Hauptbestandteil sind dieselben Nukleinbasen, die in dem langen, verdrillten DNA-Molekül die Sprossen bilden. Jedes dieser Moleküle könne sich über zwei kovalente Bindungen mit anderen verbinden, so dass eine Röhre entstehe, erläutert Webster. Er bezeichnet das Material deshalb als „Zwillingsbasen-Binder“ („twin-base linker“).

„Dieser Binder baut sich von selbst zu einer Nanostruktur zusammen“, sagt Webster. „Man kann es so optimieren, dass es genau die mechanischen Eigenschaften des Gewebes hat, in das man es injizieren will.“ Gemeinsam mit der Medizintechnikfirma Audax Medical will Webster das künstliche Knochengewebe weiterentwickeln und in ersten Tierversuchen testen. Audax plant bereits, das Material unter dem Namen „Arxis“ zu vermarkten.

Kevin Shakesheff, der an der University of Nottingham ebenfalls an künstlichem Gewebe forscht, findet Websters Arbeit zwar beeindruckend. Der müsse aber noch zeigen, ob die Substanz dieselbe mechanische Belastbarkeit wie Knochen habe. Sie zu erreichen, sei die große Schwierigkeit. „Wenn man auf unser Material Druck ausübt, ist es so hart wie Knochen“, sagt Shakesheff. „Wenn Sie aber versuchen, es zu biegen, ist es noch nicht annähernd so fest.“

Webster ist jedoch zuversichtlich, diese Hürde zu nehmen. Das Material werde nach ein paar Minuten im Körper so aushärten, dass es derartigen Belastungen standhalten kann, sagt der Ingenieur. Bislang hat er seinen Zwillingsbasen-Binder jedoch nur im Labor getestet.

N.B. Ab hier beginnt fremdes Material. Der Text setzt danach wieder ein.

- 2 GTP => 2 Diphosphate + Cyclic diguanosine monophosphate in the cytosol. Diguanylate cyclase (EC 2.7.7.65), encoded by G_PA14_42220. MetaNetX MNXR97353.
- H2O + H+ + GTP => Ammonium + XTP in the cytosol. GTP amine hydrolysis (spontaneous), encoded by G_PA_s0001. MetaNetX MNXR100459.
- H2O + XTP => H+ + Diphosphate + Xanthosine 5'-phosphate in the cytosol. Nucleoside triphosphate pyrophosphorylase (xtp) (EC 3.6.1.-, 3.6.1.66), encoded by G_PA14_05050. Rhea 28610, 28611; KEGG R02720; MetaNetX MNXR102051.
- H2O + Xanthosine 5'-phosphate => Phosphate + Xanthosine in the cytosol. 5'-nucleotidase (XMP) (EC 3.1.3.5), encoded by G_PA14_17450. Rhea 28530, 28531; KEGG R02719; MetaNetX MNXR102029.
- GTP => Diphosphate + 3',5'-Cyclic GMP in the cytosol. Guanylate cyclase (EC 4.6.1.1, 4.6.1.2, 2.7.7.65), encoded by G_PA14_42220. Rhea 13665, 13666; KEGG R00434; MetaNetX MNXR100463.
- H2O + 3',5'-Cyclic GMP => H+ + GMP in the cytosol. 3',5'-cyclic-nucleotide phosphodiesterase (EC 3.1.4.35, 3.1.4.17), encoded by G_PA14_56790. Rhea 16958, 16957; KEGG R01234; MetaNetX MNXR100078.
- ATP + GMP <=> ADP + GDP in the cytosol. Guanylate kinase (GMP:ATP) (EC 2.7.4.8), encoded by G_PA14_70440. Rhea 20780, 20781; KEGG R00332; MetaNetX MNXR100144.
- H2O + GMP => Phosphate + Guanosine in the cytosol. 5'-nucleotidase (GMP) (EC 3.1.3.5), encoded by G_PA14_17450. Rhea 27714, 27715; KEGG R01227; MetaNetX MNXR100381.
- H2O + H+ + Guanine => Ammonium + Xanthine in the cytosol. Guanine deaminase (EC 3.5.4.3), encoded by G_PA14_44770 or G_PA14_44770. Rhea 14665, 14666; KEGG R01676; MetaNetX MNXR100464.
- H2O + NAD+ + Xanthine => H+ + NADH + Urate in the cytosol. Xanthine dehydrogenase (EC 1.17.1.4), encoded by G_PA14_44740 and G_PA14_44710 and G_PA14_44760. Rhea 16669, 16670; KEGG R02103; MetaNetX MNXR105225.
- 5-Phospho-alpha-D-ribose 1-diphosphate + Xanthine => Diphosphate + Xanthosine 5'-phosphate in the cytosol. Xanthine phosphoribosyltransferase (EC 2.4.2.22, 2.4.2.8), encoded by G_PA14_61460 or G_PA14_69940. Rhea 10800, 10801; KEGG R02142; MetaNetX MNXR105243.
- 5-Phospho-alpha-D-ribose 1-diphosphate + Guanine => Diphosphate + GMP in the cytosol. Guanine phosphoribosyltransferase (EC 2.4.2.22, 2.4.2.7, 2.4.2.8), encoded by G_PA14_61460. Rhea 25424, 25425; KEGG R01229; MetaNetX MNXR100409.
- H2O + NAD+ + Hypoxanthine => H+ + NADH + Xanthine in the cytosol. Hypoxanthine dehydrogenase (EC 1.17.1.4), encoded by G_PA14_44740 and G_PA14_44710 and G_PA14_44760. Rhea 24670, 24671; KEGG R01768; MetaNetX MNXR100747.
- 5-Phospho-alpha-D-ribose 1-diphosphate + Hypoxanthine => Diphosphate + IMP in the cytosol. Hypoxanthine phosphoribosyltransferase (Hypoxanthine) (EC 2.4.2.8), encoded by G_PA14_61460. Rhea 17973, 17974; KEGG R01132; MetaNetX MNXR100752.
- H2O + 5-Phosphoguanylyl(3->5)guanosine => H+ + 2 GMP in the cytosol. Linear diguanylate phosphodiesterase, encoded by G_PA14_60870. MetaNetX MNXR101036.
- ATP + GDP <=> ADP + GTP in the cytosol. Nucleoside-diphosphate kinase (ATP:GDP) (EC 2.7.4.6), encoded by G_PA14_14820. Rhea 27686, 27687; KEGG R00330; MetaNetX MNXR96119.
- ATP + UDP <=> ADP + UTP in the cytosol. Nucleoside-diphosphate kinase (ATP:UDP) (EC 2.7.4.6), encoded by G_PA14_14820. Rhea 25098, 25099; KEGG R00156; MetaNetX MNXR101935.
- H2O + UTP => H+ + Diphosphate + UMP in the cytosol. Nucleoside triphosphate pyrophosphorylase (utp) (EC 3.6.1.8, 3.6.1.9), encoded by G_PA14_52160 or G_PA14_58110. Rhea 29395, 29396; KEGG R00662; MetaNetX MNXR102055.
- ATP + H+ + Nicotinate D-ribonucleotide <=> Diphosphate + Deamino-NAD+ in the cytosol. Nicotinate-nucleotide adenylyltransferase (EC 2.7.7.1, 2.7.7.18), encoded by G_PA14_12020. Rhea 22860, 22861; KEGG R03005; MetaNetX MNXR101978.
- H2O + DCMP => Phosphate + Deoxycytidine in the cytosol. 5'-nucleotidase (dCMP) (EC 3.1.3.5, 3.1.3.89), encoded by G_PA14_17450. Rhea 29363, 29364; KEGG R01664; MetaNetX MNXR102033.
- H2O + CMP => Phosphate + Cytidine in the cytosol. 5'-nucleotidase (CMP) (EC 3.1.3.5, 3.1.3.91), encoded by G_PA14_17450. Rhea 29367, 29368; KEGG R00511; MetaNetX MNXR102034.
- H2O + DAMP => Phosphate + Deoxyadenosine in the cytosol. 5'-nucleotidase (dAMP) (EC 3.1.3.5, 3.1.3.89), encoded by G_PA14_17450. Rhea 29371, 29372; KEGG R02088; MetaNetX MNXR102036.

Der Mediziner Ali Khademhosseini von der Harvard Medical School verspricht sich von künstlichem Knochengewebe einiges. Bislang fügen Chirurgen bei komplizierten Brüchen, die operiert werden müssen, häufig Metalplatten ein, um die Knochen während des Zusammenwachsens zu stabilisieren. Das Metall verschleiße aber mit der Zeit und müsse, gerade bei jungen Patienten, irgendwann ausgetauscht werden, so Khademhosseini.

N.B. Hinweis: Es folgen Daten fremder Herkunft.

Nucleotide salvage pathway in Salmonella enterica subsp houtenae serovar 16 z4 z32 str RKS3027
Subsystem of AGORA2 Salmonella enterica subsp houtenae serovar 16 z4 z32 str RKS3027, a genome-scale metabolic model of Salmonella enterica subsp houtenae serovar 16 z4 z32 str RKS3027, version 2.01. It holds 4 reactions and 4 genes.

reaction | equation | compartment | EC | gene rule | PMID
ADPT: Adenine Phosphoribosyltransferase | Adenine + 5-Phospho-alpha-D-ribose 1-diphosphate => AMP + Diphosphate | cytosol | 2.4.2.7, 2.4.2.8 | D088_RS1000000974395 | -
GUAPRT: Guanine Phosphoribosyltransferase | Guanine + 5-Phospho-alpha-D-ribose 1-diphosphate => GMP + Diphosphate | cytosol | 2.4.2.22, 2.4.2.7, 2.4.2.8 | D088_RS1000000973135 or D088_RS1000000973550 | -
HXPRT: Hypoxanthine Phosphoribosyltransferase (Hypoxanthine) | Hypoxanthine + 5-Phospho-alpha-D-ribose 1-diphosphate => IMP + Diphosphate | cytosol | 2.4.2.8 | D088_RS1000000973135 | -
UPPRT: uracil phosphoribosyltransferase | 5-Phospho-alpha-D-ribose 1-diphosphate + uracil => Diphosphate + UMP | cytosol | 2.4.2.9 | D088_RS1000000982995 and unknown gene | -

Einen Stoff, der sich besser in den Körper einfügt und länger hält, wünschten sich deshalb viele Gewebe-Mediziner. Sollte Websters Material so gut sein, dass es Metall vollständig ersetzen könne, würde dies das Fachgebiet auf eine neue Stufe heben, versichert Khademhosseini.

Audax Medical, das in einer ersten Finanzierung für die Entwicklung von Arxis eine Million Dollar bekommen hat, will den Zwillingsbasen-Binder zunächst bei Brüchen in der Hüfte und im Knie testen. CEO Mark Johanson hofft, das Material bis 2013 zur Marktreif zu bringen. Wenn Arxis ambulant verabreicht werden könnte, würde dies einen hohen Absatz und damit niedrige Preise ermöglichen, prognostiziert Johanson: „Das Material lässt sich relativ kostengünstig herstellen und verarbeiten.“ Er geht davon aus, dass eine Injektion mit Arxis 1000 bis 1500 Dollar kosten würde. (nbo)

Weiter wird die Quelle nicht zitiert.